Begin with the first line of the entries below and reproduce each line exactly, ending with the line that holds "4) N-Acetyl-alpha-D-glucosamine 1-phosphate".
═══
# Biosynthesis of nucleotide sugars - Helicobacter pylori 2017
KEGG pathway hpq01250
Organism: Helicobacter pylori 2017 (Prokaryotes > Bacteria > Campylobacterota > Helicobacter)
Only part of this genome's gene assignments is listed here.
Class: Pathway map

UDP-MurNAc biosynthesis, Fru-6P => UDP-MurNAc (module M00995, complete in this genome)
1) D-Fructose 6-phosphate => D-Glucosamine 6-phosphate. L-Glutamine + D-Fructose 6-phosphate <=> L-Glutamate + D-Glucosamine 6-phosphate (R00768, EC 2.6.1.16). Catalysed by glutamine---fructose-6-phosphate transaminase (isomerizing): glmS (hp2017_1461).
2) D-Glucosamine 6-phosphate => alpha-D-Glucosamine 1-phosphate. alpha-D-Glucosamine 1-phosphate <=> D-Glucosamine 6-phosphate (R02060, EC 5.4.2.10). Catalysed by phosphoglucosamine mutase: glmM (hp2017_0078).
3) alpha-D-Glucosamine 1-phosphate => N-Acetyl-alpha-D-glucosamine 1-phosphate. Acetyl-CoA + alpha-D-Glucosamine 1-phosphate <=> CoA + N-Acetyl-alpha-D-glucosamine 1-phosphate (R05332, EC 2.3.1.157). Catalysed by bifunctional UDP-N-acetylglucosamine pyrophosphorylase / glucosamine-1-phosphate N-acetyltransferase: glmU (hp2017_0669).
4) N-Acetyl-alpha-D-glucosamine 1-phosphate => UDP-N-acetyl-alpha-D-glucosamine. UTP + N-Acetyl-alpha-D-glucosamine 1-phosphate <=> Diphosphate + UDP-N-acetyl-alpha-D-glucosamine (R00416, EC 2.7.7.23). Catalysed by bifunctional UDP-N-acetylglucosamine pyrophosphorylase / glucosamine-1-phosphate N-acetyltransferase: glmU.
5) UDP-N-acetyl-alpha-D-glucosamine => UDP-N-acetyl-3-(1-carboxyvinyl)-D-glucosamine. Phosphoenolpyruvate + UDP-N-acetyl-alpha-D-glucosamine <=> UDP-N-acetyl-3-(1-carboxyvinyl)-D-glucosamine + Orthophosphate (R00660, EC 2.5.1.7). Catalysed by UDP-N-acetylglucosamine 1-carboxyvinyltransferase: murA (hp2017_0638).
6) UDP-N-acetyl-3-(1-carboxyvinyl)-D-glucosamine => UDP-N-acetylmuramate. UDP-N-acetylmuramate + NAD+ <=> UDP-N-acetyl-3-(1-carboxyvinyl)-D-glucosamine + NADH + H+ (R03191, EC 1.3.1.98). Catalysed by UDP-N-acetylmuramate dehydrogenase: murB (hp2017_1356). Alternatively: UDP-N-acetylmuramate + NADP+ <=> UDP-N-acetyl-3-(1-carboxyvinyl)-D-glucosamine + NADPH + H+ (R03192, EC 1.3.1.98). Catalysed by UDP-N-acetylmuramate dehydrogenase: murB.

CMP-Pse5Ac7Ac biosynthesis, UDP-GlcNAc => CMP-Pse5Ac7Ac (module M01007, complete in this genome)
1) UDP-N-acetyl-alpha-D-glucosamine => UDP-2-acetamido-2,6-dideoxy-beta-L-arabino-hexos-4-ulose. UDP-N-acetyl-alpha-D-glucosamine <=> UDP-2-acetamido-2,6-dideoxy-beta-L-arabino-hexos-4-ulose + H2O (R09697, EC 4.2.1.115). Catalysed by UDP-N-acetylglucosamine 4,6-dehydratase: hp2017_0822.
2) UDP-2-acetamido-2,6-dideoxy-beta-L-arabino-hexos-4-ulose => UDP-4-amino-4,6-dideoxy-N-acetyl-beta-L-altrosamine. UDP-4-amino-4,6-dideoxy-N-acetyl-beta-L-altrosamine + 2-Oxoglutarate <=> UDP-2-acetamido-2,6-dideoxy-beta-L-arabino-hexos-4-ulose + L-Glutamate (R09825, EC 2.6.1.92). Catalysed by UDP-4-amino-4,6-dideoxy-L-N-acetyl-beta-L-altrosamine transaminase: pseC (hp2017_1041).
3) UDP-4-amino-4,6-dideoxy-N-acetyl-beta-L-altrosamine => UDP-2,4-bis(acetamido)-2,4,6-trideoxy-beta-L-altropyranose. UDP-4-amino-4,6-dideoxy-N-acetyl-beta-L-altrosamine + Acetyl-CoA <=> UDP-2,4-bis(acetamido)-2,4,6-trideoxy-beta-L-altropyranose + CoA (R09842, EC 2.3.1.202). Catalysed by UDP-4-amino-4,6-dideoxy-N-acetyl-beta-L-altrosamine N-acetyltransferase: flaG (hp2017_0335).
4) UDP-2,4-bis(acetamido)-2,4,6-trideoxy-beta-L-altropyranose => 2,4-Bis(acetamido)-2,4,6-trideoxy-beta-L-altropyranose. UDP-2,4-bis(acetamido)-2,4,6-trideoxy-beta-L-altropyranose + H2O <=> 2,4-Bis(acetamido)-2,4,6-trideoxy-beta-L-altropyranose + UDP (R09834, EC 3.6.1.57). Catalysed by UDP-2,4-diacetamido-2,4,6-trideoxy-beta-L-altropyranose hydrolase: neuA2 (hp2017_03342).
5) 2,4-Bis(acetamido)-2,4,6-trideoxy-beta-L-altropyranose => Pseudaminic acid. 2,4-Bis(acetamido)-2,4,6-trideoxy-beta-L-altropyranose + Phosphoenolpyruvate + H2O <=> Pseudaminic acid + Orthophosphate (R09841, EC 2.5.1.97). Catalysed by pseudaminic acid synthase: neuB (hp2017_0183).
6) Pseudaminic acid => CMP-pseudaminic acid. Pseudaminic acid + CTP <=> CMP-pseudaminic acid + Diphosphate (R09843, EC 2.7.7.81). Catalysed by pseudaminic acid cytidylyltransferase: neuA1 (hp2017_03341).

ADP-LDmanHep biosynthesis, sedoheptulose-7P => ADP-LDmanHep (module M00064, complete in this genome)
1) Sedoheptulose 7-phosphate <=> D-glycero-beta-D-manno-Heptose 7-phosphate (R05645, EC 5.3.1.28). Catalysed by D-sedoheptulose 7-phosphate isomerase: hp2017_0836.
2) D-glycero-beta-D-manno-Heptose 7-phosphate => D-glycero-beta-D-manno-Heptose 1,7-bisphosphate. ATP + D-glycero-beta-D-manno-Heptose 7-phosphate <=> ADP + D-glycero-beta-D-manno-Heptose 1,7-bisphosphate (R05646, EC 2.7.1.167). Catalysed by D-beta-D-heptose 7-phosphate kinase / D-beta-D-heptose 1-phosphate adenosyltransferase: hp2017_0837.
3) D-glycero-beta-D-manno-Heptose 1,7-bisphosphate => D-glycero-beta-D-manno-Heptose 1-phosphate. D-glycero-beta-D-manno-Heptose 1,7-bisphosphate + H2O <=> D-glycero-beta-D-manno-Heptose 1-phosphate + Orthophosphate (R05647, EC 3.1.3.82). Catalysed by D-glycero-D-manno-heptose 1,7-bisphosphate phosphatase: hp2017_0839.
4) D-glycero-beta-D-manno-Heptose 1-phosphate => ADP-D-glycero-beta-D-manno-heptose. ATP + D-glycero-beta-D-manno-Heptose 1-phosphate <=> Diphosphate + ADP-D-glycero-beta-D-manno-heptose (R05644, EC 2.7.7.70). Catalysed by D-beta-D-heptose 7-phosphate kinase / D-beta-D-heptose 1-phosphate adenosyltransferase: hp2017_0837.
5) ADP-D-glycero-beta-D-manno-heptose <=> ADP-L-glycero-beta-D-manno-heptose (R05176, EC 5.1.3.20). Catalysed by ADP-L-glycero-D-manno-heptose 6-epimerase: gmhD (hp2017_0838).

CMP-KDO biosynthesis, ribulose-5P => CMP-KDO (module M00063, complete in this genome)
1) D-Ribulose 5-phosphate => D-Arabinose 5-phosphate. D-Arabinose 5-phosphate <=> D-Ribulose 5-phosphate (R01530, EC 5.3.1.13). Catalysed by arabinose-5-phosphate isomerase: hp2017_1370.
2) D-Arabinose 5-phosphate => 3-Deoxy-D-manno-octulosonate 8-phosphate. 3-Deoxy-D-manno-octulosonate 8-phosphate + Orthophosphate <=> Phosphoenolpyruvate + D-Arabinose 5-phosphate + H2O (R03254, EC 2.5.1.55). Catalysed by 2-dehydro-3-deoxyphosphooctonate aldolase (KDO 8-P synthase): kdsA (hp2017_0003).
3) 3-Deoxy-D-manno-octulosonate 8-phosphate => 3-Deoxy-D-manno-octulosonate. 3-Deoxy-D-manno-octulosonate 8-phosphate + H2O <=> 3-Deoxy-D-manno-octulosonate + Orthophosphate (R03350, EC 3.1.3.45). Catalysed by 3-deoxy-D-manno-octulosonate 8-phosphate phosphatase (KDO 8-P phosphatase): hp2017_1524.
4) 3-Deoxy-D-manno-octulosonate => CMP-3-deoxy-D-manno-octulosonate. CTP + 3-Deoxy-D-manno-octulosonate <=> Diphosphate + CMP-3-deoxy-D-manno-octulosonate (R03351, EC 2.7.7.38). Catalysed by 3-deoxy-manno-octulosonate cytidylyltransferase (CMP-KDO synthetase): kdsB (hp2017_0237).

UDP-Glc biosynthesis, Glc => UDP-Glc (module M00549, complete in this genome)
1) alpha-D-Glucose => alpha-D-Glucose 6-phosphate. ATP + alpha-D-Glucose <=> ADP + alpha-D-Glucose 6-phosphate (R01786, EC 2.7.1.2). Catalysed by glucokinase: glk (hp2017_1054).
2) alpha-D-Glucose 6-phosphate => D-Glucose 1-phosphate. D-Glucose 1-phosphate <=> alpha-D-Glucose 6-phosphate (R00959, EC 5.4.2.2). Catalysed by phosphomannomutase / phosphoglucomutase: hp2017_1233.
3) D-Glucose 1-phosphate => UDP-glucose. UTP + D-Glucose 1-phosphate <=> Diphosphate + UDP-glucose (R00289, EC 2.7.7.9). Catalysed by UTP--glucose-1-phosphate uridylyltransferase: galU (hp2017_0636).

GDP-L-Fuc biosynthesis, GDP-Man => GDP-L-Fuc (module M01016, complete in this genome)
1) GDP-mannose => GDP-4-dehydro-6-deoxy-D-mannose. GDP-mannose <=> GDP-4-dehydro-6-deoxy-D-mannose + H2O (R00888, EC 4.2.1.47). Catalysed by GDPmannose 4,6-dehydratase: gmd (hp2017_0044).
2) GDP-4-dehydro-6-deoxy-D-mannose => GDP-L-fucose. GDP-L-fucose + NADP+ <=> GDP-4-dehydro-6-deoxy-D-mannose + NADPH + H+ (R05692, EC 1.1.1.271). Catalysed by GDP-L-fucose synthase: hp2017_0045.

GDP-D-Rha4N biosynthesis, Fru-6P => GDP-D-Rha4N (module M01006, partly present)
1) D-Fructose 6-phosphate <=> D-Mannose 6-phosphate. Reaction R00772. No gene of this genome is placed on this step.
2) D-Mannose 6-phosphate <=> D-Mannose 1-phosphate (R01818, EC 5.4.2.8). Catalysed by phosphomannomutase / phosphoglucomutase: hp2017_1233.
3) D-Mannose 1-phosphate => GDP-mannose. GTP + D-Mannose 1-phosphate <=> Diphosphate + GDP-mannose (R00885, EC 2.7.7.13). Catalysed by mannose-1-phosphate guanylyltransferase: manC (hp2017_0043).
4) GDP-mannose => GDP-4-dehydro-6-deoxy-D-mannose. Reaction R00888 (gmd), as in step 1 of module M01016.
5) GDP-4-dehydro-6-deoxy-D-mannose => GDP-4-amino-4,6-dideoxy-alpha-D-mannose. Reaction R10460. No gene of this genome is placed on this step.

GDP-DDmanHep biosynthesis, sedoheptulose-7P => GDP-DDmanHep (module M01028, partly present)
1) Sedoheptulose 7-phosphate <=> D-glycero-alpha-D-manno-Heptose 7-phosphate (R09769, EC 5.3.1.28). Catalysed by D-sedoheptulose 7-phosphate isomerase: hp2017_0836.
2) D-glycero-alpha-D-manno-Heptose 7-phosphate => D-glycero-alpha-D-manno-Heptose 1,7-bisphosphate. Reaction R09770. No gene of this genome is placed on this step.
3) D-glycero-alpha-D-manno-Heptose 1,7-bisphosphate => D-glycero-alpha-D-manno-Heptose 1-phosphate. D-glycero-alpha-D-manno-Heptose 1,7-bisphosphate + H2O <=> D-glycero-alpha-D-manno-Heptose 1-phosphate + Orthophosphate (R09771, EC 3.1.3.83). Catalysed by D-glycero-D-manno-heptose 1,7-bisphosphate phosphatase: hp2017_0839.
4) D-glycero-alpha-D-manno-Heptose 1-phosphate => GDP-D-glycero-alpha-D-manno-heptose. Reaction R09772. No gene of this genome is placed on this step.

Further reactions
- UDP-N-acetyl-2-amino-2-deoxy-D-glucuronate => UDP-2-acetamido-2-deoxy-alpha-D-ribo-hex-3-uluronate. UDP-N-acetyl-2-amino-2-deoxy-D-glucuronate + NAD+ <=> UDP-2-acetamido-2-deoxy-alpha-D-ribo-hex-3-uluronate + NADH + H+ (R10140, EC 1.1.1.335). Catalysed by UDP-N-acetyl-2-amino-2-deoxyglucuronate dehydrogenase: wbpB (hp2017_0665).
- UDP-glucose <=> UDP-alpha-D-galactose (R00291, EC 5.1.3.2). Catalysed by UDP-glucose 4-epimerase: galE (hp2017_1046).
- alpha-D-Glucose 6-phosphate <=> D-Fructose 6-phosphate (R13199, EC 5.3.1.9). Catalysed by glucose-6-phosphate isomerase: pgi (hp2017_1120).

Modules complete in this genome
- CMP-KDO biosynthesis, ribulose-5P => CMP-KDO (M00063)
- ADP-LDmanHep biosynthesis, sedoheptulose-7P => ADP-LDmanHep (M00064)
- UDP-Glc biosynthesis, Glc => UDP-Glc (M00549)
- UDP-GlcNAc biosynthesis, prokaryotes, Fru-6P => UDP-GlcNAc (M00909)
- UDP-MurNAc biosynthesis, Fru-6P => UDP-MurNAc (M00995)
- GDP-L-Fuc biosynthesis, GDP-Man => GDP-L-Fuc (M01016)
- CMP-Pse5Ac7Ac biosynthesis, UDP-GlcNAc => CMP-Pse5Ac7Ac (M01007)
═══
__Solution__
# Biosynthesis of nucleotide sugars - Helicobacter pylori 2017
KEGG pathway hpq01250
Organism: Helicobacter pylori 2017 (Prokaryotes > Bacteria > Campylobacterota > Helicobacter)
Only part of this genome's gene assignments is listed here.
Class: Pathway map

UDP-MurNAc biosynthesis, Fru-6P => UDP-MurNAc (module M00995, complete in this genome)
1) D-Fructose 6-phosphate => D-Glucosamine 6-phosphate. L-Glutamine + D-Fructose 6-phosphate <=> L-Glutamate + D-Glucosamine 6-phosphate (R00768, EC 2.6.1.16). Catalysed by glutamine---fructose-6-phosphate transaminase (isomerizing): glmS (hp2017_1461).
2) D-Glucosamine 6-phosphate => alpha-D-Glucosamine 1-phosphate. alpha-D-Glucosamine 1-phosphate <=> D-Glucosamine 6-phosphate (R02060, EC 5.4.2.10). Catalysed by phosphoglucosamine mutase: glmM (hp2017_0078).
3) alpha-D-Glucosamine 1-phosphate => N-Acetyl-alpha-D-glucosamine 1-phosphate. Acetyl-CoA + alpha-D-Glucosamine 1-phosphate <=> CoA + N-Acetyl-alpha-D-glucosamine 1-phosphate (R05332, EC 2.3.1.157). Catalysed by bifunctional UDP-N-acetylglucosamine pyrophosphorylase / glucosamine-1-phosphate N-acetyltransferase: glmU (hp2017_0669).
4) N-Acetyl-alpha-D-glucosamine 1-phosphate => UDP-N-acetyl-alpha-D-glucosamine. UTP + N-Acetyl-alpha-D-glucosamine 1-phosphate <=> Diphosphate + UDP-N-acetyl-alpha-D-glucosamine (R00416, EC 2.7.7.23). Catalysed by bifunctional UDP-N-acetylglucosamine pyrophosphorylase / glucosamine-1-phosphate N-acetyltransferase: glmU.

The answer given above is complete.